### WHAT THE TASK ASKS
All lines of the material below that include the string "serine" are to be copied.

☆ ☆ ☆ ☆ ☆ ☆ ☆

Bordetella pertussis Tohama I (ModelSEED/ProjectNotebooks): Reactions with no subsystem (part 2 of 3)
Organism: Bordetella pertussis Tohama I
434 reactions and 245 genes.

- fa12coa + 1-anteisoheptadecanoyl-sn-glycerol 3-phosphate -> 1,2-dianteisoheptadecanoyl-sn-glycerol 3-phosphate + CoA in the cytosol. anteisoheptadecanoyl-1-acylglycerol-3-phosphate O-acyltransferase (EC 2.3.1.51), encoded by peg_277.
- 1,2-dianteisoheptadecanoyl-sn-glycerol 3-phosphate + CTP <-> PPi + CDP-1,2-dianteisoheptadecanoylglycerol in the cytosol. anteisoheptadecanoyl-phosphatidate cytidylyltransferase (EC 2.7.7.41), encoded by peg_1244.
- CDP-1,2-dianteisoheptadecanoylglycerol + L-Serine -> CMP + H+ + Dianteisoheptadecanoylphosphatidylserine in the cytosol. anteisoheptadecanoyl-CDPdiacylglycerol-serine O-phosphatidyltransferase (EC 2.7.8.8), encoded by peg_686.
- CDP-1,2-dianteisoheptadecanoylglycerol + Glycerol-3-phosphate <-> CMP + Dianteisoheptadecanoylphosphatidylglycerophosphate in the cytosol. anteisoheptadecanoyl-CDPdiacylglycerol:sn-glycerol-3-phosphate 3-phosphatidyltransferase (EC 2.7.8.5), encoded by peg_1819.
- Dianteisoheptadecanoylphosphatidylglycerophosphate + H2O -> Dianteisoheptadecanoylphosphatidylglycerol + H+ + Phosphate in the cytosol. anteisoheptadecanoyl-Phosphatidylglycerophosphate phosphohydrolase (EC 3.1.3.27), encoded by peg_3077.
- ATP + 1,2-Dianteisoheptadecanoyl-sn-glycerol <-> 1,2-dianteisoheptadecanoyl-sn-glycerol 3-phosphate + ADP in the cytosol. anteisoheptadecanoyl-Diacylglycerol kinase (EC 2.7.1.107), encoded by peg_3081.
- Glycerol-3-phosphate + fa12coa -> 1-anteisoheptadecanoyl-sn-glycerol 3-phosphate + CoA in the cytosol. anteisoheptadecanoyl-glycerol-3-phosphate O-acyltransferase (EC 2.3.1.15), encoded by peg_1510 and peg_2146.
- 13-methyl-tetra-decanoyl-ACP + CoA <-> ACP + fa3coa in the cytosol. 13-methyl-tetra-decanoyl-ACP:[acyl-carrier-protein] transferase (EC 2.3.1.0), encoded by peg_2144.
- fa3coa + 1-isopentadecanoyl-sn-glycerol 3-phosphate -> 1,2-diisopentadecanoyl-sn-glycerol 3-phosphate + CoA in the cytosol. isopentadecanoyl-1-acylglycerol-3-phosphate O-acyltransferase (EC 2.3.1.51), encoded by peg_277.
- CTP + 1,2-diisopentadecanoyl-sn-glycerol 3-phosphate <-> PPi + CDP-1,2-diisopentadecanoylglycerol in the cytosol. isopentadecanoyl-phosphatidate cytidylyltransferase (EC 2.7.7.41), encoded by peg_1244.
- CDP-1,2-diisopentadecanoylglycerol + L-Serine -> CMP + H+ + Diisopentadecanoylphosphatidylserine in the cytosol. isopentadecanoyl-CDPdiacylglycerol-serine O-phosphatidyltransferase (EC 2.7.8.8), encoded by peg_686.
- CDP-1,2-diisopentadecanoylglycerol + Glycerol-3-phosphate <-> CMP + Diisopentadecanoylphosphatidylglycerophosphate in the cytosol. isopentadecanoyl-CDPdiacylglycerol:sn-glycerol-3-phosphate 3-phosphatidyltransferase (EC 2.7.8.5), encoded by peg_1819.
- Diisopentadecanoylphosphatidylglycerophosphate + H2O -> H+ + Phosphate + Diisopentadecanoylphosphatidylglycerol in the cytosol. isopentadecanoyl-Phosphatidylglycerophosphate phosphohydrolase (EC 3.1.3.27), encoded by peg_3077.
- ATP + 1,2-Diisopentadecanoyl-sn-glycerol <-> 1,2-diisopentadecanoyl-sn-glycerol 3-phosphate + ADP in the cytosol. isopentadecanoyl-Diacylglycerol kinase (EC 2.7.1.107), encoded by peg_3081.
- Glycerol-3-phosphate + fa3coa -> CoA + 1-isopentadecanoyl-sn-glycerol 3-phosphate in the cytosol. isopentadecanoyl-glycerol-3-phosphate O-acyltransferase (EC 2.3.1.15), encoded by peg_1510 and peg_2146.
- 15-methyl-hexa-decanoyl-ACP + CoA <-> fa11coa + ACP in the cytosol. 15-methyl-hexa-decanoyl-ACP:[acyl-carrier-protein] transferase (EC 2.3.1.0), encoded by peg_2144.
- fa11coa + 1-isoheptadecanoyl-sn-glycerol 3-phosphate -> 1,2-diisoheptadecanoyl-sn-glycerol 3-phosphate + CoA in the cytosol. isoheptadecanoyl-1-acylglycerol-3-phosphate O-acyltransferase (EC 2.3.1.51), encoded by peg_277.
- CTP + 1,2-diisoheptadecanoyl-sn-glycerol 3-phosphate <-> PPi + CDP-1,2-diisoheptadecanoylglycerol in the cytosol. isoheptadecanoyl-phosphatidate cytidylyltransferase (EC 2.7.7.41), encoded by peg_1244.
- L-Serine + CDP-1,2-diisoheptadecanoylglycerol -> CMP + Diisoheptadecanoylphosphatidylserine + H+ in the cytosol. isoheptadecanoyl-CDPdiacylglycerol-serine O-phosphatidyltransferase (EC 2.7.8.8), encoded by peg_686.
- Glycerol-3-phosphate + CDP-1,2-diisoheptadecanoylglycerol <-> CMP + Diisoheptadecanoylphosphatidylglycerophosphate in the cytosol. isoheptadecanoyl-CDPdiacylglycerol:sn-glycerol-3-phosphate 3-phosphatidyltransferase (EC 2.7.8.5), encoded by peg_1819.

☆ ☆ ☆ ☆ ☆ ☆ ☆

### TASK RESPONSE
- CDP-1,2-dianteisoheptadecanoylglycerol + L-Serine -> CMP + H+ + Dianteisoheptadecanoylphosphatidylserine in the cytosol. anteisoheptadecanoyl-CDPdiacylglycerol-serine O-phosphatidyltransferase (EC 2.7.8.8), encoded by peg_686.
- CDP-1,2-diisopentadecanoylglycerol + L-Serine -> CMP + H+ + Diisopentadecanoylphosphatidylserine in the cytosol. isopentadecanoyl-CDPdiacylglycerol-serine O-phosphatidyltransferase (EC 2.7.8.8), encoded by peg_686.
- L-Serine + CDP-1,2-diisoheptadecanoylglycerol -> CMP + Diisoheptadecanoylphosphatidylserine + H+ in the cytosol. isoheptadecanoyl-CDPdiacylglycerol-serine O-phosphatidyltransferase (EC 2.7.8.8), encoded by peg_686.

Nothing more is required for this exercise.